Input for this task below:

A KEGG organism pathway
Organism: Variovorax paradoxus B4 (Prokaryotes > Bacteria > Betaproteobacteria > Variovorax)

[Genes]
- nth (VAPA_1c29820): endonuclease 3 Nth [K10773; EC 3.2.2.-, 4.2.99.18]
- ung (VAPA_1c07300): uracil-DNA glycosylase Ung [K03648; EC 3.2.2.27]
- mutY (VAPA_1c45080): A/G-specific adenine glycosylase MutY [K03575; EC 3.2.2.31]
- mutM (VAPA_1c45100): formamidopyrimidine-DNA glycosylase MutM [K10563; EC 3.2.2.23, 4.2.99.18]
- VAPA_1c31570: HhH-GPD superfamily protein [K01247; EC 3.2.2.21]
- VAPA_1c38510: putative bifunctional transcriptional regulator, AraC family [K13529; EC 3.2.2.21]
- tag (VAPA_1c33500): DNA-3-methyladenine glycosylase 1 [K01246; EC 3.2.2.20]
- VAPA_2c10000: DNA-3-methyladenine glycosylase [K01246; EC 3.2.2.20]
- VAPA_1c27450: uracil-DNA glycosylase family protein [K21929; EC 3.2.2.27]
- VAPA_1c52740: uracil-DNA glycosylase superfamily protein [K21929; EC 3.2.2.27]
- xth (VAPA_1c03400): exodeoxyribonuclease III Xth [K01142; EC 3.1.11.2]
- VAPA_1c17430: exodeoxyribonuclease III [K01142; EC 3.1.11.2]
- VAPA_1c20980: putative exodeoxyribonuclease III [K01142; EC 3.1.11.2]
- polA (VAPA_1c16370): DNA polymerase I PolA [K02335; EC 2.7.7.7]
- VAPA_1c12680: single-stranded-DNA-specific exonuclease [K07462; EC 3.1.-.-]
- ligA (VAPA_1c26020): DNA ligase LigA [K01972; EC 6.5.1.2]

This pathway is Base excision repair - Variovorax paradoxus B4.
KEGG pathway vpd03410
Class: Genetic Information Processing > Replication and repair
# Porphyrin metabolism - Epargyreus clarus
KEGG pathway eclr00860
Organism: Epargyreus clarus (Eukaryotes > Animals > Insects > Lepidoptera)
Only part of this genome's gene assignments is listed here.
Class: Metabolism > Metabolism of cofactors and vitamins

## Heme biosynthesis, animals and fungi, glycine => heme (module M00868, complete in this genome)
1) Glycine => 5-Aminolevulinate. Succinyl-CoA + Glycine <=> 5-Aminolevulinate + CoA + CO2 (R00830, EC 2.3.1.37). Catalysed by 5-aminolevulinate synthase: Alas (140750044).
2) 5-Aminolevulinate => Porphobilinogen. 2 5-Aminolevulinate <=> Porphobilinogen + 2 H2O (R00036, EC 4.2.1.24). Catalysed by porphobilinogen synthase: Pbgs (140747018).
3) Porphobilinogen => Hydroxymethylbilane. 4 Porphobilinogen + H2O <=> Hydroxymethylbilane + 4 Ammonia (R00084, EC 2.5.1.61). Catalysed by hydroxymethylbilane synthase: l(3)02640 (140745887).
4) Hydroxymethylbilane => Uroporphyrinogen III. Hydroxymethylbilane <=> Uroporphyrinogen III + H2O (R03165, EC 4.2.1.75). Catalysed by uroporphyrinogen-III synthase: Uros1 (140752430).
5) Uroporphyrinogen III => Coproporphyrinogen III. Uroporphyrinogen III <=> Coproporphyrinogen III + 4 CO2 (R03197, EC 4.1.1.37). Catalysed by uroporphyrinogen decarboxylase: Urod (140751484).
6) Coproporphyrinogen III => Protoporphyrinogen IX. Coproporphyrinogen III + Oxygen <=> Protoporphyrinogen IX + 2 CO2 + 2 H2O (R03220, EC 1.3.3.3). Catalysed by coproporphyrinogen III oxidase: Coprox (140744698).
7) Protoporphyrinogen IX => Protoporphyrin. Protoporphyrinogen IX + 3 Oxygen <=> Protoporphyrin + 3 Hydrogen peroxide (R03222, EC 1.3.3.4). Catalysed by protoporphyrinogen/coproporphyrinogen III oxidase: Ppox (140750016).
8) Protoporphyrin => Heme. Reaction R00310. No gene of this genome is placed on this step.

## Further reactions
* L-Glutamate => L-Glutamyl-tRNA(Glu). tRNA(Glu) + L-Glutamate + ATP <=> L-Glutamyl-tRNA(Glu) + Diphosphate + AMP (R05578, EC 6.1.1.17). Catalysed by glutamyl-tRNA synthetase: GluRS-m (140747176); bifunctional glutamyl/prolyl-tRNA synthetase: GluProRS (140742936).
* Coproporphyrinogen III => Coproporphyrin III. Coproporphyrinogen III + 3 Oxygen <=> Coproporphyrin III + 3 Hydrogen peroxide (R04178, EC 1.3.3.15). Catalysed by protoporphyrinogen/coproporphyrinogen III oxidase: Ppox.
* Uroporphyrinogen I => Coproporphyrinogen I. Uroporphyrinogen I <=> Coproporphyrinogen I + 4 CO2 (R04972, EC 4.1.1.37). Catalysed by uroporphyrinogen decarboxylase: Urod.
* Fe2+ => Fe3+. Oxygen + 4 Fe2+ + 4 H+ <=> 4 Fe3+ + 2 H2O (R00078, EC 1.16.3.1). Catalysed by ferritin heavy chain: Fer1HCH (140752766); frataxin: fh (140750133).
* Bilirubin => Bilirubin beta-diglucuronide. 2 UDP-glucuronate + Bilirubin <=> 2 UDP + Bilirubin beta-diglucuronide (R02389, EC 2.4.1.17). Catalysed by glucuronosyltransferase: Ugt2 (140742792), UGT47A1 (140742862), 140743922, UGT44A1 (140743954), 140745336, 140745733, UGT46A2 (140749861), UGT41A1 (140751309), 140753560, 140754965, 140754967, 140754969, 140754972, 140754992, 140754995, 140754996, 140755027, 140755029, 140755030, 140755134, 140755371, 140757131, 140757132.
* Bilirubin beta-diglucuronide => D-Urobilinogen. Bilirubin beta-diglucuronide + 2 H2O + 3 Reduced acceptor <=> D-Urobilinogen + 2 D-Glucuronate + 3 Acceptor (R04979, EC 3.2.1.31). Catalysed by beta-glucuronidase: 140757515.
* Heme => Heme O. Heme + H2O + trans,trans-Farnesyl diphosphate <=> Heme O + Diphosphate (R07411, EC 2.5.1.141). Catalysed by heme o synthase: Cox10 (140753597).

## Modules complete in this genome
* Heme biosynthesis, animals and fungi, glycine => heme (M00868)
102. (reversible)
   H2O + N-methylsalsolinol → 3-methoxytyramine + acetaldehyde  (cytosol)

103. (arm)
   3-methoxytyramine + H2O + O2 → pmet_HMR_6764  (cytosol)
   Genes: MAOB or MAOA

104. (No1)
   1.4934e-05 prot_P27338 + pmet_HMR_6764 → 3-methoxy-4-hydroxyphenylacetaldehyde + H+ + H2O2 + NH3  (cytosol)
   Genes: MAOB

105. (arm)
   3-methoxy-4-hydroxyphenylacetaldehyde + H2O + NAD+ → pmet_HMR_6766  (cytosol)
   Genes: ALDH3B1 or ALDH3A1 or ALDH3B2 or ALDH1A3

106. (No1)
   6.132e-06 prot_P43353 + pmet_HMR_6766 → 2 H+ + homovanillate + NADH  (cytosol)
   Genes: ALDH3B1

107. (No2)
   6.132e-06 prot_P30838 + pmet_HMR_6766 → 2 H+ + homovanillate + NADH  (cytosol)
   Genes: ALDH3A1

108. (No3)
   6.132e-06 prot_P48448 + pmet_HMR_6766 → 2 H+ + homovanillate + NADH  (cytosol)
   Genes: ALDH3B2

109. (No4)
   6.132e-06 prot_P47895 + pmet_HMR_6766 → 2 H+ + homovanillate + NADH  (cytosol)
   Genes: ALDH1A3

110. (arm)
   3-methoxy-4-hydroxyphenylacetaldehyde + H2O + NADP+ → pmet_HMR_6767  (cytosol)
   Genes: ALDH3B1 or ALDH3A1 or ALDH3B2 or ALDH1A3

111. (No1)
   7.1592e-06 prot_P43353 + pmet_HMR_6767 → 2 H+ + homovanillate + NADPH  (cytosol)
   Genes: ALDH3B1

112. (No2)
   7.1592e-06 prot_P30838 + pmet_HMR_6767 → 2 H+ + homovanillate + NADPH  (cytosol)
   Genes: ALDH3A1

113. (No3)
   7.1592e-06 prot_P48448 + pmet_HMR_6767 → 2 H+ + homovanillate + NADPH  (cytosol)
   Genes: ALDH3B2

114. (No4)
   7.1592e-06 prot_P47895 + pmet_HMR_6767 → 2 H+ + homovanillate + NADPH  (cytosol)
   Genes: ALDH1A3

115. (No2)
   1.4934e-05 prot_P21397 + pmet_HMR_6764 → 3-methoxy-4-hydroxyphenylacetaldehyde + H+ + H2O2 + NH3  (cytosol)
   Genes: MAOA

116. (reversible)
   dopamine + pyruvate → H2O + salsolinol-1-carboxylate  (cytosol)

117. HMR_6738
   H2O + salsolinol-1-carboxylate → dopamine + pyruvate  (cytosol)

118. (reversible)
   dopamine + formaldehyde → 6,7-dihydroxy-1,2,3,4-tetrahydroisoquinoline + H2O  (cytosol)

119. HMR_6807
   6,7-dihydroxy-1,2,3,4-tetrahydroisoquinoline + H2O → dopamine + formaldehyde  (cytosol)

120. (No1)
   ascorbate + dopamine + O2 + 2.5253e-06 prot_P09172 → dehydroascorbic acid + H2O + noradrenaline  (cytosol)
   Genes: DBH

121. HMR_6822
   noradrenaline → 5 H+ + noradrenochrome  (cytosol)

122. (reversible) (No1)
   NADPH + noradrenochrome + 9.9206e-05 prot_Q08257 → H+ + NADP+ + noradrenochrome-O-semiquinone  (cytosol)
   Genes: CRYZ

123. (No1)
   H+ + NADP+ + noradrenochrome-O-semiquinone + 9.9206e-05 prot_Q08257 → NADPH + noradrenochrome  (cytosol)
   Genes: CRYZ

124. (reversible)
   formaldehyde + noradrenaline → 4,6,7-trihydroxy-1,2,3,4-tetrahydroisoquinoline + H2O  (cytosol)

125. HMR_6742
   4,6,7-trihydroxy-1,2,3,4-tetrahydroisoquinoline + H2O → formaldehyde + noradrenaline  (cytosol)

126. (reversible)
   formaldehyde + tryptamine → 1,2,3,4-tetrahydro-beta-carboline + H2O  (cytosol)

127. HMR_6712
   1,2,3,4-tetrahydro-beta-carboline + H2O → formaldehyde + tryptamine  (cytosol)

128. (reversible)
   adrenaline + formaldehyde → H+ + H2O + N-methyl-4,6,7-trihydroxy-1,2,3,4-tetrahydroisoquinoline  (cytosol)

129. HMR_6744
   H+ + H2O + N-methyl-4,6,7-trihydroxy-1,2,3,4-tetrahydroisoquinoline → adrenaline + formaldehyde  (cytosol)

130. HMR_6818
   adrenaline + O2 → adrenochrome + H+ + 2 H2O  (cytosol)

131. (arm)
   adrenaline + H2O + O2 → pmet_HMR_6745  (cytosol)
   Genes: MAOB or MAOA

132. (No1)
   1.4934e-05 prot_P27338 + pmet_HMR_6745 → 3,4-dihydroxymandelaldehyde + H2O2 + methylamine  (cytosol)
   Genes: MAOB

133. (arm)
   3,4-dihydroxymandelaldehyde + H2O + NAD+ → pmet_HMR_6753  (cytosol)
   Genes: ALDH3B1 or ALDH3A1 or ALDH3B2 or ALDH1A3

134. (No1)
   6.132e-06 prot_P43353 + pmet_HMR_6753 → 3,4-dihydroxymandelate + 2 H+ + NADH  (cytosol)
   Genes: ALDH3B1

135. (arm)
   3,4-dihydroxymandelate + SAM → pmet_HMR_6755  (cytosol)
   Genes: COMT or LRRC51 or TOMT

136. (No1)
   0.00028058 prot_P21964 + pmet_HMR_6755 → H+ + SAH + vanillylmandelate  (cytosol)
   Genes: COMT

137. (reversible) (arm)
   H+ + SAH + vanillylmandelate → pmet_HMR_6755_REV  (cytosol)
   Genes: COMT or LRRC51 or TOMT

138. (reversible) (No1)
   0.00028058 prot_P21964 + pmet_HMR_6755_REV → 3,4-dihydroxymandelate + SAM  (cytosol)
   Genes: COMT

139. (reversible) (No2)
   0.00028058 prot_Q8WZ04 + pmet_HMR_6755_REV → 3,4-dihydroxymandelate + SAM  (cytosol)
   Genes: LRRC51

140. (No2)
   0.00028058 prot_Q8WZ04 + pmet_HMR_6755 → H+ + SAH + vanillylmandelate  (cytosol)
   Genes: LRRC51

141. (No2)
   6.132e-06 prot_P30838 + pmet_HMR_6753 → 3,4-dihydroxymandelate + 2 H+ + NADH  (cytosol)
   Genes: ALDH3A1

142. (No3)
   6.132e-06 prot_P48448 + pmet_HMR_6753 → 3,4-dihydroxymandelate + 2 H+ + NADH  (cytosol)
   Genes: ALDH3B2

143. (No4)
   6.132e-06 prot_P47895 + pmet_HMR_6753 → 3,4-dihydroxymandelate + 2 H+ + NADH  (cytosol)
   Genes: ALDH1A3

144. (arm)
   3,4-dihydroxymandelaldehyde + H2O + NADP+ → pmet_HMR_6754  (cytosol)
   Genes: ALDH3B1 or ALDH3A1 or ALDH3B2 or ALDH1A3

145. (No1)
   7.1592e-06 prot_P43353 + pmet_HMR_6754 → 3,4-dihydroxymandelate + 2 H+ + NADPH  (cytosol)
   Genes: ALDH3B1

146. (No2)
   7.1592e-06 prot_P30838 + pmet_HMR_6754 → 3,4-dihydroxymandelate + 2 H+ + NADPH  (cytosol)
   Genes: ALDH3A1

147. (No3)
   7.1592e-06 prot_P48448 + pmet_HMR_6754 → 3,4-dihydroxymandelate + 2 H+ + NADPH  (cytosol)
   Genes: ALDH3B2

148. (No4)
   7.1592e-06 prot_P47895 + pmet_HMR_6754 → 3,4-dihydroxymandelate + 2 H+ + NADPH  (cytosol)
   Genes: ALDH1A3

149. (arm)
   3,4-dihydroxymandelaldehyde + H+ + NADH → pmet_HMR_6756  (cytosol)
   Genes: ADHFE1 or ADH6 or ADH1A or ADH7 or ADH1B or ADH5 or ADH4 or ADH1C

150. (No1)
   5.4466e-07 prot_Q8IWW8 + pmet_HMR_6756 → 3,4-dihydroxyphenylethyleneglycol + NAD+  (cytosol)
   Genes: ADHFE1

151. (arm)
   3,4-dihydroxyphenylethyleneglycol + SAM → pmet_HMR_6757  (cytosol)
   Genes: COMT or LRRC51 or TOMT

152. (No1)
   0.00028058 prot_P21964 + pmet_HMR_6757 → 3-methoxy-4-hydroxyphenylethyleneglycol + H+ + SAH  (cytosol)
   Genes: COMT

End of Input for this task.

What is required
Each line above from the one with "- VAPA_1c27450: uracil-DNA" up to and including the one with "Class: Genetic Information" must be set down exactly, and no line outside that span may appear.

Result of the exercise
- VAPA_1c27450: uracil-DNA glycosylase family protein [K21929; EC 3.2.2.27]
- VAPA_1c52740: uracil-DNA glycosylase superfamily protein [K21929; EC 3.2.2.27]
- xth (VAPA_1c03400): exodeoxyribonuclease III Xth [K01142; EC 3.1.11.2]
- VAPA_1c17430: exodeoxyribonuclease III [K01142; EC 3.1.11.2]
- VAPA_1c20980: putative exodeoxyribonuclease III [K01142; EC 3.1.11.2]
- polA (VAPA_1c16370): DNA polymerase I PolA [K02335; EC 2.7.7.7]
- VAPA_1c12680: single-stranded-DNA-specific exonuclease [K07462; EC 3.1.-.-]
- ligA (VAPA_1c26020): DNA ligase LigA [K01972; EC 6.5.1.2]

This pathway is Base excision repair - Variovorax paradoxus B4.
KEGG pathway vpd03410
Class: Genetic Information Processing > Replication and repair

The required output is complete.